Butanoate metabolism in Escherichia coli KTE197
Subsystem of AGORA2 Escherichia coli KTE197, a genome-scale metabolic model of Escherichia coli KTE197, version 2.01. It holds 9 reactions and 10 genes.

reaction | equation | compartment | EC | gene rule | PMID
(S)-3-Hydroxybutanoyl-coa[c] 3-epimerase | (S)-3-hydroxybutanoyl-CoA(4-) ⇌ (R)-3-hydroxybutanoyl-CoA(4-) | cytosol | 5.1.2.3 | (A155_RS21055 or A155_RS06830) or (A155_RS21055 or A155_RS06830) | -
Acetyl-CoA:acetoacetyl-CoA transferase, reversible | Acetoacetyl-CoA + Acetate ⇌ Acetoacetate + Acetyl-CoA | cytosol | 2.8.3.8 | (A155_RS10135 or A155_RS07425) and (A155_RS10135 or A155_RS07430) | -
(R)-3-Hydroxybutanoate:NAD+ oxidoreductase | (R)-3-hydroxybutyrate + NAD+ ⇌ Acetoacetate + H+ + NADH | cytosol | 1.1.1.30 | A155_RS05090 | -
Acetyl-CoA:butyrate-CoA transferase, reversible | Acetate + Butanoyl-CoA ⇌ Acetyl-CoA + Butyrate | cytosol | 2.8.3.8 | (A155_RS10135 or A155_RS07430) and (A155_RS07425 or A155_RS10135) | -
glutaryl-CoA dehydrogenase | FAD + glutaryl-CoA(5-) + H+ → crotonoyl-CoA(4-) + CO2 + FADH2 | cytosol | 1.3.8.6 | - | -
acyl-CoA dehydrogenase (butanoyl-CoA) | crotonoyl-CoA(4-) + H+ + NADH ⇌ Butanoyl-CoA + NAD+ | cytosol | 1.3.8.1 | A155_RS17075 | -
malate decarboxylating oxidoreductase (decarboxylating) | D-Malate + NAD+ → CO2 + NADH + Pyruvate | cytosol | 1.1.1.83 | A155_RS09625 and A155_RS09625 | -
succinate-semialdehyde dehydrogenase (NAD), reversible | H2O + NAD+ + Succinic semialdehyde ⇌ 2 H+ + NADH + Succinate | cytosol | 1.2.1.16, 1.2.1.24 | A155_RS10885 | -
succinate-semialdehyde dehydrogenase (NADP), reversible | H2O + NADP+ + Succinic semialdehyde ⇌ 2 H+ + NADPH + Succinate | cytosol | 1.2.1.16 | A155_RS05450 | -
Reaction sequence 3
(1) Acetyl-CoA + Oxaloacetate <=> Citrate. Citrate + CoA <=> Acetyl-CoA + H2O + Oxaloacetate (R00351, EC 2.3.3.1, 2.3.3.5). Catalysed by citrate synthase: citA (MBRA_24580), gltA2 (MBRA_24600), gltA1 (MBRA_27790).
(2) Citrate => Isocitrate. Citrate <=> cis-Aconitate + H2O (R01325, EC 4.2.1.3). Catalysed by aconitate hydratase: acn (MBRA_42380), MBRA_43060. Then: Isocitrate <=> cis-Aconitate + H2O (R01900, EC 4.2.1.3). Catalysed by aconitate hydratase: acn, MBRA_43060. Alternatively: Citrate <=> Isocitrate (R01324, EC 4.2.1.3). Catalysed by aconitate hydratase: acn, MBRA_43060.
(3) Isocitrate => 2-Oxoglutarate. Isocitrate + NADP+ <=> Oxalosuccinate + NADPH + H+ (R01899, EC 1.1.1.42). Catalysed by isocitrate dehydrogenase: icd (MBRA_04630), icd2_1 (MBRA_04640), icd2_2 (MBRA_25070). Then: Oxalosuccinate <=> 2-Oxoglutarate + CO2 (R00268, EC 1.1.1.42). Catalysed by isocitrate dehydrogenase: icd, icd2_1, icd2_2. Alternatively: Isocitrate + NADP+ <=> 2-Oxoglutarate + CO2 + NADPH + H+ (R00267, EC 1.1.1.42). Catalysed by isocitrate dehydrogenase: icd, icd2_1, icd2_2.
(4) 2-Oxoglutarate + Enzyme N6-(lipoyl)lysine => [Dihydrolipoyllysine-residue succinyltransferase] S-succinyldihydrolipoyllysine. 2-Oxoglutarate + Thiamin diphosphate <=> 3-Carboxy-1-hydroxypropyl-ThPP + CO2 (R00621, EC 1.2.4.2). Catalysed by multifunctional 2-oxoglutarate metabolism enzyme: kgd (MBRA_30290). Then: 3-Carboxy-1-hydroxypropyl-ThPP + Enzyme N6-(lipoyl)lysine <=> [Dihydrolipoyllysine-residue succinyltransferase] S-succinyldihydrolipoyllysine + Thiamin diphosphate (R03316, EC 1.2.4.2). Catalysed by multifunctional 2-oxoglutarate metabolism enzyme: kgd. Alternatively: 2-Oxoglutarate + Enzyme N6-(lipoyl)lysine <=> [Dihydrolipoyllysine-residue succinyltransferase] S-succinyldihydrolipoyllysine + CO2 (R01700, EC 1.2.4.2). Catalysed by multifunctional 2-oxoglutarate metabolism enzyme: kgd.
(5) [Dihydrolipoyllysine-residue succinyltransferase] S-succinyldihydrolipoyllysine => Succinyl-CoA + Enzyme N6-(dihydrolipoyl)lysine. Succinyl-CoA + Enzyme N6-(dihydrolipoyl)lysine <=> CoA + [Dihydrolipoyllysine-residue succinyltransferase] S-succinyldihydrolipoyllysine (R02570, EC 2.3.1.61). Catalysed by multifunctional 2-oxoglutarate metabolism enzyme: kgd.
(6) Enzyme N6-(dihydrolipoyl)lysine => Enzyme N6-(lipoyl)lysine. Enzyme N6-(dihydrolipoyl)lysine + NAD+ <=> Enzyme N6-(lipoyl)lysine + NADH + H+ (R07618, EC 1.8.1.4). Catalysed by dihydrolipoyl dehydrogenase: lpdC (MBRA_09420).
  Alternative to steps 4-5: 2-Oxoglutarate <=> Succinyl-CoA. 2 Reduced ferredoxin + Succinyl-CoA + CO2 + 2 H+ <=> 2 Oxidized ferredoxin + 2-Oxoglutarate + CoA (R01197, EC 1.2.7.11, 1.2.7.3). Catalysed by 2-oxoglutarate/2-oxoacid ferredoxin oxidoreductase subunit alpha: MBRA_33500; 2-oxoglutarate/2-oxoacid ferredoxin oxidoreductase subunit beta: korB (MBRA_33510).
(7) Succinyl-CoA <=> Succinate. ATP + Succinate + CoA <=> ADP + Orthophosphate + Succinyl-CoA (R00405, EC 6.2.1.5). Catalysed by succinyl-CoA synthetase alpha subunit: sucD (MBRA_25520); succinyl-CoA synthetase beta subunit: sucC (MBRA_25510).
(8) Succinate <=> Fumarate. Quinone + Succinate <=> Hydroquinone + Fumarate (R02164, EC 1.3.5.1). Catalysed by succinate dehydrogenase flavoprotein subunit: sdhA (MBRA_04390), MBRA_12220; succinate dehydrogenase iron-sulfur subunit: sdhB (MBRA_04400), MBRA_12230; succinate dehydrogenase cytochrome b subunit: MBRA_04370; succinate dehydrogenase membrane anchor subunit: sdhD (MBRA_04380).
(9) Fumarate <=> (S)-Malate. (S)-Malate <=> Fumarate + H2O (R01082, EC 4.2.1.2). Catalysed by fumarate hydratase, class II: fumC (MBRA_27320).
(10) (S)-Malate => Oxaloacetate. (S)-Malate + NAD+ <=> Oxaloacetate + NADH + H+ (R00342, EC 1.1.1.37). Catalysed by malate dehydrogenase: mdh (MBRA_30250). Alternatively: (S)-Malate + Quinone <=> Oxaloacetate + Hydroquinone (R00361, EC 1.1.5.4). Catalysed by malate dehydrogenase (quinone): mqo (MBRA_46550).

**Exercise instructions**
Only the lines above starting at the one containing "Subsystem of AGORA2" and ending at the one containing "(R)-3-Hydroxybutanoate:NAD+ oxidoreductase |", both included, are to be returned, exactly as they read.

**Answer to this problem**
Subsystem of AGORA2 Escherichia coli KTE197, a genome-scale metabolic model of Escherichia coli KTE197, version 2.01. It holds 9 reactions and 10 genes.

reaction | equation | compartment | EC | gene rule | PMID
(S)-3-Hydroxybutanoyl-coa[c] 3-epimerase | (S)-3-hydroxybutanoyl-CoA(4-) ⇌ (R)-3-hydroxybutanoyl-CoA(4-) | cytosol | 5.1.2.3 | (A155_RS21055 or A155_RS06830) or (A155_RS21055 or A155_RS06830) | -
Acetyl-CoA:acetoacetyl-CoA transferase, reversible | Acetoacetyl-CoA + Acetate ⇌ Acetoacetate + Acetyl-CoA | cytosol | 2.8.3.8 | (A155_RS10135 or A155_RS07425) and (A155_RS10135 or A155_RS07430) | -
(R)-3-Hydroxybutanoate:NAD+ oxidoreductase | (R)-3-hydroxybutyrate + NAD+ ⇌ Acetoacetate + H+ + NADH | cytosol | 1.1.1.30 | A155_RS05090 | -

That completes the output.